[[ Entries shown open ]]

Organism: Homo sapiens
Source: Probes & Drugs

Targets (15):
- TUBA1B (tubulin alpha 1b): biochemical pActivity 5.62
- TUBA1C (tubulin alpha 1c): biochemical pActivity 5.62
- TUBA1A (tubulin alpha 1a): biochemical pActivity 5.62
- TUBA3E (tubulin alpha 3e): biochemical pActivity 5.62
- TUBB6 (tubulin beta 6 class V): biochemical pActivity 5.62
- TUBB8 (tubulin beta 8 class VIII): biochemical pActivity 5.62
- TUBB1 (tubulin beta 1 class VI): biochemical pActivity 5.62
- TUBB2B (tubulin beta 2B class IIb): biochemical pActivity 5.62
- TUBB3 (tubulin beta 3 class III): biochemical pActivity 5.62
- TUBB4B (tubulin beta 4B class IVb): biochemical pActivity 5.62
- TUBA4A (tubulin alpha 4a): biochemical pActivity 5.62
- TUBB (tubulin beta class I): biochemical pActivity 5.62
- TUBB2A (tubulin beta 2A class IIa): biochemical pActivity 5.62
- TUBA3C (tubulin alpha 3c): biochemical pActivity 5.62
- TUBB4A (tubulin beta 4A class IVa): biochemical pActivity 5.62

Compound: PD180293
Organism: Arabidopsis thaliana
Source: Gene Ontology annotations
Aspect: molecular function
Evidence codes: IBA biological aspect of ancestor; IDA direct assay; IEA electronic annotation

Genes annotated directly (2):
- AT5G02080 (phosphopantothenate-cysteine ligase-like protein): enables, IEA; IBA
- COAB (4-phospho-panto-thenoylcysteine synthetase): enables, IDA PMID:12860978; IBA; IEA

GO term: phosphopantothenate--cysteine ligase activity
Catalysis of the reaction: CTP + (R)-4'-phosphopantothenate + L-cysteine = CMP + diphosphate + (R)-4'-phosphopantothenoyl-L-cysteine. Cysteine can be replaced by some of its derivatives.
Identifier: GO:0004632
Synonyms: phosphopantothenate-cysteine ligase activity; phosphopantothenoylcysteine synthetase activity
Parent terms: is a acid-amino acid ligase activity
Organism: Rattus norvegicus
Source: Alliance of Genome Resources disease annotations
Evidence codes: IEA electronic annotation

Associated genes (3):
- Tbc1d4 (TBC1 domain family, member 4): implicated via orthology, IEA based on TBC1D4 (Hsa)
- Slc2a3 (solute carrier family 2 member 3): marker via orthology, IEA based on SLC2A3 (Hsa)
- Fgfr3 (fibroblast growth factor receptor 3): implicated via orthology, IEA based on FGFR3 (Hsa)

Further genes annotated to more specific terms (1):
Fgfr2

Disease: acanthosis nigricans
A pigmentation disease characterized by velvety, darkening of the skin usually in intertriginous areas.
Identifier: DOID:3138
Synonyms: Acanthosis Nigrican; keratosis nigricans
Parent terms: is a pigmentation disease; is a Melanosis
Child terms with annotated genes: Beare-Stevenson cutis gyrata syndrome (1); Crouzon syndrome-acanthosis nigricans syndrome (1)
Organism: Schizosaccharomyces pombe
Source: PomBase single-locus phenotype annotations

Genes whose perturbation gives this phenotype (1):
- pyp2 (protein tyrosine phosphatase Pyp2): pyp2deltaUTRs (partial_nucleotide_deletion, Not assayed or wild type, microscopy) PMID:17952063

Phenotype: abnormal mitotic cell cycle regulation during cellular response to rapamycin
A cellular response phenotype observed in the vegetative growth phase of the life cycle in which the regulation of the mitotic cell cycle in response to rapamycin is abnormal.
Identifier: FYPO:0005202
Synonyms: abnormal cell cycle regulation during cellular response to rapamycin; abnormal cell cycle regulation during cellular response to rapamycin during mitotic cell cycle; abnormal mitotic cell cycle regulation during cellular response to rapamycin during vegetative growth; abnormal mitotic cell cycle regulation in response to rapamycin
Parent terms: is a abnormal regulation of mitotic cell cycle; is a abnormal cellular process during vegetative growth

[[ Entries shown closed ]]
[[ Entries shown open ]]

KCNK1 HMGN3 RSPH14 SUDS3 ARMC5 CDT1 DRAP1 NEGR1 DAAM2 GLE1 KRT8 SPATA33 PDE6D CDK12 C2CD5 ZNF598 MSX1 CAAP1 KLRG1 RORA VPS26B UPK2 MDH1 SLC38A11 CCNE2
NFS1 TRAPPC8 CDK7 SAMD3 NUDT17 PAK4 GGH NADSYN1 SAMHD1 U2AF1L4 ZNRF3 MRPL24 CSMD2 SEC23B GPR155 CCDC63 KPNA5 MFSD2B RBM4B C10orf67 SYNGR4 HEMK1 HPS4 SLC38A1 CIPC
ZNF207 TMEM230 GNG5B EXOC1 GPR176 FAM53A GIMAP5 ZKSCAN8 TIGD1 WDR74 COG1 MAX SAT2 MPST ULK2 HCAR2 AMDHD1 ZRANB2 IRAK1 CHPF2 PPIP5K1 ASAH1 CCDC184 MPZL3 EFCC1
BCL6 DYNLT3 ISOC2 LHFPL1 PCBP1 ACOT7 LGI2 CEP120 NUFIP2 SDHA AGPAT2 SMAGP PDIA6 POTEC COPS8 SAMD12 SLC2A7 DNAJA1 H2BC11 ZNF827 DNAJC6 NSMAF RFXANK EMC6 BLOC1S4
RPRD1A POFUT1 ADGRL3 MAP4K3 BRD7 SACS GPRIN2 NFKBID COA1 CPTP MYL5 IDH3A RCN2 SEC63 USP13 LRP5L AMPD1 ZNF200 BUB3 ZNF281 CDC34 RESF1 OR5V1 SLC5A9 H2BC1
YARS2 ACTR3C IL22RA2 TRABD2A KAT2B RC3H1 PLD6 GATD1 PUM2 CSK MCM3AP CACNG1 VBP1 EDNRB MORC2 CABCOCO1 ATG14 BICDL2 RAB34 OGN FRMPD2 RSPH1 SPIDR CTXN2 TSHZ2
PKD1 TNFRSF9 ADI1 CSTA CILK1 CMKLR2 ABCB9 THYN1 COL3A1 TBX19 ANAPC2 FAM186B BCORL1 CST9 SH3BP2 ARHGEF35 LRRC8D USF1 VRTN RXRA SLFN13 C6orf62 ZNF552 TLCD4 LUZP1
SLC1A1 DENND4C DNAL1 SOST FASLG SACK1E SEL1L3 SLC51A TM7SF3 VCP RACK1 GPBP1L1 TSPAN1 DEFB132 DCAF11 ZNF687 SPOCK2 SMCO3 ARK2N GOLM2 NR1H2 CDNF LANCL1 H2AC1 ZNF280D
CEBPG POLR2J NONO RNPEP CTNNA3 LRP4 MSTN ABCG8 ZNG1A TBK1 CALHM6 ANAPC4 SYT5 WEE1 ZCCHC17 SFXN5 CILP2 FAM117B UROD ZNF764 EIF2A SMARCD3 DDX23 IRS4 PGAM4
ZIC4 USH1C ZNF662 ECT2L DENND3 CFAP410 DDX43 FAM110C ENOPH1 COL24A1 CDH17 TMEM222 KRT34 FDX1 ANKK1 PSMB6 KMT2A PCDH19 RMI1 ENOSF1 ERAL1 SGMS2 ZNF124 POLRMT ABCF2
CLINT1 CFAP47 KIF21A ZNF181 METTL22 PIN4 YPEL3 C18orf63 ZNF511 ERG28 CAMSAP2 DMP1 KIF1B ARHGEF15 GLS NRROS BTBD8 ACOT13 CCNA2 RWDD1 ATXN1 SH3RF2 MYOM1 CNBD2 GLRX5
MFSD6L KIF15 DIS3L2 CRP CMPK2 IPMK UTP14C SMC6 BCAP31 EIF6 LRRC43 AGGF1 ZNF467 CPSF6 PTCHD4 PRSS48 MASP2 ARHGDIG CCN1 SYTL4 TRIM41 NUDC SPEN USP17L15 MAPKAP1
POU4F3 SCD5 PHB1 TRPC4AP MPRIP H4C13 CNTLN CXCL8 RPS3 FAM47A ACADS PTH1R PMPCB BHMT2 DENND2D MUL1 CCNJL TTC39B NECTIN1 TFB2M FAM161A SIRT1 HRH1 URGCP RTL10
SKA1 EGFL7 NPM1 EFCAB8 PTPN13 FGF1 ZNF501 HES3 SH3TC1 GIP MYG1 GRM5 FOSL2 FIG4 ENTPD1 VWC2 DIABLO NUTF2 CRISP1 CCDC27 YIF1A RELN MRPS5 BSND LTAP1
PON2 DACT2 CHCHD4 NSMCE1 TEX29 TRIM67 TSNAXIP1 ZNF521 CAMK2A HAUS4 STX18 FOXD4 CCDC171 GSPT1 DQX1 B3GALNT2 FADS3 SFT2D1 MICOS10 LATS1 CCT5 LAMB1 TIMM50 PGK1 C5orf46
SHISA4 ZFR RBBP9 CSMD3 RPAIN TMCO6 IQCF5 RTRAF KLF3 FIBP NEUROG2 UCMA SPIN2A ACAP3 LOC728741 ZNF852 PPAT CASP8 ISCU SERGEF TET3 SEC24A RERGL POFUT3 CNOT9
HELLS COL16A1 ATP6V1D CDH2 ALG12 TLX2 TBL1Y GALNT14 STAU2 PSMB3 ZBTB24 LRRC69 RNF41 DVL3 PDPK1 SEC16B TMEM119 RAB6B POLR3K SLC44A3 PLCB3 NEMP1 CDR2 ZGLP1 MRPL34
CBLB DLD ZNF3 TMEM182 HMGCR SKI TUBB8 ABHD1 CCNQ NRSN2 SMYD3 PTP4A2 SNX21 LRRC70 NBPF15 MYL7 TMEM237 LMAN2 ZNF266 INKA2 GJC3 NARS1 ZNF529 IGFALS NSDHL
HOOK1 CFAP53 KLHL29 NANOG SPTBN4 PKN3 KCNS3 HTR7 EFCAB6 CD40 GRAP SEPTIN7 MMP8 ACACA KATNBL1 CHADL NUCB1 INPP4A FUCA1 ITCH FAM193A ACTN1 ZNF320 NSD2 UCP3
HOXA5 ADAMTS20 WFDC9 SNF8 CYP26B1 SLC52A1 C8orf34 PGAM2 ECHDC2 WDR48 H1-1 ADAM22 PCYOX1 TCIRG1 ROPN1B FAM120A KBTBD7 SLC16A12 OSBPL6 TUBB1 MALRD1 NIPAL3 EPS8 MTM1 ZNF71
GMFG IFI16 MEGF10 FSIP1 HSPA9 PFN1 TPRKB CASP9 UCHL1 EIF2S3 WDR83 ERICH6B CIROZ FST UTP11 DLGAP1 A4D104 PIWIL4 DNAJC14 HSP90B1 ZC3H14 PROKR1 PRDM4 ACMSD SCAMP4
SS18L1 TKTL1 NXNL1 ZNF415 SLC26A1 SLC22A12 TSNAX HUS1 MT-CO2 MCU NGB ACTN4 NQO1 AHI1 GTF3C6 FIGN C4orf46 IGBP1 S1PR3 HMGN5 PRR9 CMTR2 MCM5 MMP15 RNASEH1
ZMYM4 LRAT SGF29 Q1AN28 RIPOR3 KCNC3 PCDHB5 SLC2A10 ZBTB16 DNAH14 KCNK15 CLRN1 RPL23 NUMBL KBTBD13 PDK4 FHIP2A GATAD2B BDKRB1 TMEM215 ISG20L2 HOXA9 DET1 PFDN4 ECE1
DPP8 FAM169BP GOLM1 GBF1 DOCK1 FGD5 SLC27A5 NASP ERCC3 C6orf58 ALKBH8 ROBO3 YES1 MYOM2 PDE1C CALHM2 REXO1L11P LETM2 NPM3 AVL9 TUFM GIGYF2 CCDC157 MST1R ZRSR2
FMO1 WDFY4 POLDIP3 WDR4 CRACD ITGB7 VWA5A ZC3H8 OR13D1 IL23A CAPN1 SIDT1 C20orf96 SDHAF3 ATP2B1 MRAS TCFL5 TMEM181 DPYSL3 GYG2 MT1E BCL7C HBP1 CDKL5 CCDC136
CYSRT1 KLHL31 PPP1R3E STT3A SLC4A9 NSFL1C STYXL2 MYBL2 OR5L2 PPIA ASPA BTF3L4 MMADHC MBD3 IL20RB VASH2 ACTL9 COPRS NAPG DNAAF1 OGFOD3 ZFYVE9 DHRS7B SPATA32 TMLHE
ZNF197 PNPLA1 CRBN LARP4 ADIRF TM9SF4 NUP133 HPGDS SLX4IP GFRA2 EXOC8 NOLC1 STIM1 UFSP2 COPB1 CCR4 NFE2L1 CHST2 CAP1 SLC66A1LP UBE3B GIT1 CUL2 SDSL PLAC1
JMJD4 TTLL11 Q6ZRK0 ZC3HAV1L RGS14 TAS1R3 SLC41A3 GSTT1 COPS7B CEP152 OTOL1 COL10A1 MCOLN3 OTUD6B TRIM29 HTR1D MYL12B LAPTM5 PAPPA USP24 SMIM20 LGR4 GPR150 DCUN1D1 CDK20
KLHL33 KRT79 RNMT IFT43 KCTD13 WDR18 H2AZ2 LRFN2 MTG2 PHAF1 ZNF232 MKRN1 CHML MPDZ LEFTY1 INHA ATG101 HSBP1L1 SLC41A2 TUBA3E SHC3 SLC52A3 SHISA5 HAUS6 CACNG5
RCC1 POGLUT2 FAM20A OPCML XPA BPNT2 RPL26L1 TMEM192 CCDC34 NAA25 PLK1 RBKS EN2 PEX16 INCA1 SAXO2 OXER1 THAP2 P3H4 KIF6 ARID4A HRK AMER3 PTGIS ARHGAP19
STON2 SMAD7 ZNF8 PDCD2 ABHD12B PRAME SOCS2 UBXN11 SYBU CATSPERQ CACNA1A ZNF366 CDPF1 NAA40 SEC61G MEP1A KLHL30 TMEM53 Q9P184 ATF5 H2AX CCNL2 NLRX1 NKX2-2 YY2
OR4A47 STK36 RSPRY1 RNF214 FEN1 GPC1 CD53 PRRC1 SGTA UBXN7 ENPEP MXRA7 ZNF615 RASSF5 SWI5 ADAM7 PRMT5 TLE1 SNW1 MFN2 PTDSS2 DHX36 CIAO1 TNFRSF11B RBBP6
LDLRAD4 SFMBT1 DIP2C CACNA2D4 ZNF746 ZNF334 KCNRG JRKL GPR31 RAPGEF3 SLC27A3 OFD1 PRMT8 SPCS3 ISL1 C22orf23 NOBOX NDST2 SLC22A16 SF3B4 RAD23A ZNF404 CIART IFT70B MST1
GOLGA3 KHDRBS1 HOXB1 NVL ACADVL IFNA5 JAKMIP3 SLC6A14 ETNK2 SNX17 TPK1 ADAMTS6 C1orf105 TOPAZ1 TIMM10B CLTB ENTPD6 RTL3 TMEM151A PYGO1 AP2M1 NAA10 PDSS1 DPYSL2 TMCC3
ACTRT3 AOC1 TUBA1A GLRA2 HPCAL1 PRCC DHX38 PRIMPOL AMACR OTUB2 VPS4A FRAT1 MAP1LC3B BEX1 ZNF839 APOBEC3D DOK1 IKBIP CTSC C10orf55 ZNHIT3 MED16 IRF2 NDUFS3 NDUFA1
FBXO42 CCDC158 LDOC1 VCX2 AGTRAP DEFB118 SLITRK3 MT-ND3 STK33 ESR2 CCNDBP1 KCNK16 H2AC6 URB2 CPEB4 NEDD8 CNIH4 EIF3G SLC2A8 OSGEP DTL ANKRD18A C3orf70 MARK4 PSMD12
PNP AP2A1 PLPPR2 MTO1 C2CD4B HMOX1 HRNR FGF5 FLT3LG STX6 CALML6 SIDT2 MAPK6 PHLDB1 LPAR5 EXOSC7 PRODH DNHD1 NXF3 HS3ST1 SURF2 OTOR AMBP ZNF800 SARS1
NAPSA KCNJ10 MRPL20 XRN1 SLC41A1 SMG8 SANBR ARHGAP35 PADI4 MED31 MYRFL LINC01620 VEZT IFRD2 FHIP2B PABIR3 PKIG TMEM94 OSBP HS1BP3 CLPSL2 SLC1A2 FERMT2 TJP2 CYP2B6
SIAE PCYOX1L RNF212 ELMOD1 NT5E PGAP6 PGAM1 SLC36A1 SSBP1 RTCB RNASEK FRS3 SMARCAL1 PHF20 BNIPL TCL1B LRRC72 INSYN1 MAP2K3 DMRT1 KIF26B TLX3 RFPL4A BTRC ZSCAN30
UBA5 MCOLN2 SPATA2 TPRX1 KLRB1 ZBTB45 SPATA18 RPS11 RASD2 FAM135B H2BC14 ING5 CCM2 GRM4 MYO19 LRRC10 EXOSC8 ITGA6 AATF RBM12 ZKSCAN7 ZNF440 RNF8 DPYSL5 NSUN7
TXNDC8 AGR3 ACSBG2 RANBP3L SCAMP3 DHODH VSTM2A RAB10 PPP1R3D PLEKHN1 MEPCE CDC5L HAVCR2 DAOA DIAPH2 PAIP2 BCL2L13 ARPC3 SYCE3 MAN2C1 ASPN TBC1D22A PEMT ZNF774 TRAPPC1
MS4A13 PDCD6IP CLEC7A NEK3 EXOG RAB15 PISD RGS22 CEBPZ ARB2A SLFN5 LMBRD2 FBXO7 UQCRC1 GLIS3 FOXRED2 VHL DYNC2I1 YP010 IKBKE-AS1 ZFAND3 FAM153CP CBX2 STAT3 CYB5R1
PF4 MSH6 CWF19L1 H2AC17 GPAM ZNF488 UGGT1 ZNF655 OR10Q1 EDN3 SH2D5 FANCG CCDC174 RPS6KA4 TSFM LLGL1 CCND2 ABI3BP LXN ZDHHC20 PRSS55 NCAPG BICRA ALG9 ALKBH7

[[ Entries shown closed ]]
[[ Entries shown open ]]

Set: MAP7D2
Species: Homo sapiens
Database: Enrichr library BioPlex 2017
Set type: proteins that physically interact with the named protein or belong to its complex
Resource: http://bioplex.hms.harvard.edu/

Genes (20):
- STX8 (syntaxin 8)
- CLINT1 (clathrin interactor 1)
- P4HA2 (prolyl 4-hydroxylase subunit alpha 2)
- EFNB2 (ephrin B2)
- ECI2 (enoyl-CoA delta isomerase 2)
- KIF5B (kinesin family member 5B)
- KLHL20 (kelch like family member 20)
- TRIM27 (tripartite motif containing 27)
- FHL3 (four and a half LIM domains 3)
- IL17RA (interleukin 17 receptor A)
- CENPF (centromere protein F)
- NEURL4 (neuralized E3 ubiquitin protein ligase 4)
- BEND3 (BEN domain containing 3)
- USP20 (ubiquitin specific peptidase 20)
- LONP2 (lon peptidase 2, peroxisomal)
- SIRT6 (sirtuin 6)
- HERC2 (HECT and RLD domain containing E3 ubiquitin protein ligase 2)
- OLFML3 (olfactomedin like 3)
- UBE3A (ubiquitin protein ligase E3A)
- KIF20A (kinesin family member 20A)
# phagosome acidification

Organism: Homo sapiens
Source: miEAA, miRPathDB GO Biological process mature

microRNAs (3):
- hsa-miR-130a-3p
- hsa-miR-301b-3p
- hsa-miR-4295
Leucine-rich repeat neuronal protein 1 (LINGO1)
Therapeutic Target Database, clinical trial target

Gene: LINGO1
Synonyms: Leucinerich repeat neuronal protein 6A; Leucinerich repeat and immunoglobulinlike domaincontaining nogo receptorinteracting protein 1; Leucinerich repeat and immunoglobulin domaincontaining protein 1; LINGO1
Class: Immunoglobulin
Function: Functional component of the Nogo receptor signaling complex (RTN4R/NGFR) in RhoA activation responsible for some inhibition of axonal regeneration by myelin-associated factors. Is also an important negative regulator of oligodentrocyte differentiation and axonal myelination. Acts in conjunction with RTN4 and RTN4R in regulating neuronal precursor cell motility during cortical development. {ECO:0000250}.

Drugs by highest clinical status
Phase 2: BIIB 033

[[ Entries shown closed ]]

» **Your objective**: Write down again, exactly as given, only the lines above that fall from the line with "PNP AP2A1 PLPPR2" to the line with "PF4 MSH6 CWF19L1", inclusive.

» **Solution for this task**:
PNP AP2A1 PLPPR2 MTO1 C2CD4B HMOX1 HRNR FGF5 FLT3LG STX6 CALML6 SIDT2 MAPK6 PHLDB1 LPAR5 EXOSC7 PRODH DNHD1 NXF3 HS3ST1 SURF2 OTOR AMBP ZNF800 SARS1
NAPSA KCNJ10 MRPL20 XRN1 SLC41A1 SMG8 SANBR ARHGAP35 PADI4 MED31 MYRFL LINC01620 VEZT IFRD2 FHIP2B PABIR3 PKIG TMEM94 OSBP HS1BP3 CLPSL2 SLC1A2 FERMT2 TJP2 CYP2B6
SIAE PCYOX1L RNF212 ELMOD1 NT5E PGAP6 PGAM1 SLC36A1 SSBP1 RTCB RNASEK FRS3 SMARCAL1 PHF20 BNIPL TCL1B LRRC72 INSYN1 MAP2K3 DMRT1 KIF26B TLX3 RFPL4A BTRC ZSCAN30
UBA5 MCOLN2 SPATA2 TPRX1 KLRB1 ZBTB45 SPATA18 RPS11 RASD2 FAM135B H2BC14 ING5 CCM2 GRM4 MYO19 LRRC10 EXOSC8 ITGA6 AATF RBM12 ZKSCAN7 ZNF440 RNF8 DPYSL5 NSUN7
TXNDC8 AGR3 ACSBG2 RANBP3L SCAMP3 DHODH VSTM2A RAB10 PPP1R3D PLEKHN1 MEPCE CDC5L HAVCR2 DAOA DIAPH2 PAIP2 BCL2L13 ARPC3 SYCE3 MAN2C1 ASPN TBC1D22A PEMT ZNF774 TRAPPC1
MS4A13 PDCD6IP CLEC7A NEK3 EXOG RAB15 PISD RGS22 CEBPZ ARB2A SLFN5 LMBRD2 FBXO7 UQCRC1 GLIS3 FOXRED2 VHL DYNC2I1 YP010 IKBKE-AS1 ZFAND3 FAM153CP CBX2 STAT3 CYB5R1
PF4 MSH6 CWF19L1 H2AC17 GPAM ZNF488 UGGT1 ZNF655 OR10Q1 EDN3 SH2D5 FANCG CCDC174 RPS6KA4 TSFM LLGL1 CCND2 ABI3BP LXN ZDHHC20 PRSS55 NCAPG BICRA ALG9 ALKBH7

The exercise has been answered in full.